NGC 6708 is a spiral galaxy in the constellation of Telescopium. Its velocity with respect to the cosmic microwave background is 2520±14 km/s, which corresponds to a Hubble distance of 37.17 ± 2.62 Mpc. Additionally, one non-redshift measurement gives a similar distance of 35.7 Mpc. It was discovered by British astronomer John Herschel on 9 June 1836.

==IC 4797 group==
According to A. M. Garcia, NGC 6708 is part of the IC 4797 group (also known as LGG 425). This group contains at least five galaxies, including NGC 6707, IC 4796, IC 4797, and ESO 183-30.

==Supernovae==
Three supernovae have been observed in NGC 6708:
- SN 2004do (Type Ia, mag. 16.3) was discovered by South African amateur astronomer Berto Monard on 4 August 2004.

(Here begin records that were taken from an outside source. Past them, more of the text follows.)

PH01000048G1770 targets
Phyllostachys heterocycla, PlantRegMap

Method: promoter motif matches that lie in conserved elements or pass the FunTFBS conservation filter

Targets with a functional binding site (FunTFBS) (7):
PH01000004G3370, PH01000287G1110, PH01001109G0380, PH01001520G0350, PH01002803G0230, PH01002971G0130, PH01003243G0070

Targets with a motif in a conserved element (18):
PH01000493G0150, PH01005595G0040, PH01000461G0050, PH01000276G0880, PH01000038G1140, PH01000241G1120, PH01000362G0370, PH01001183G0400, PH01000058G0590, PH01000556G0620, PH01000890G0540, PH01000543G0370, PH01000478G0180, PH01001024G0220, PH01002557G0220, PH01001993G0380, PH01003268G0110, PH01004610G0150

- SN 2011ce (Type Iax, mag. 15.8) was discovered by The CHilean Automatic Supernova sEarch (CHASE) on 19 April 2011. It was initially classified as Type Ia-pec, but later analysis concluded that it was Type Iax.
- SN 2025tam (Type II, mag. 16.044) was discovered by ATLAS on 2 August 2025.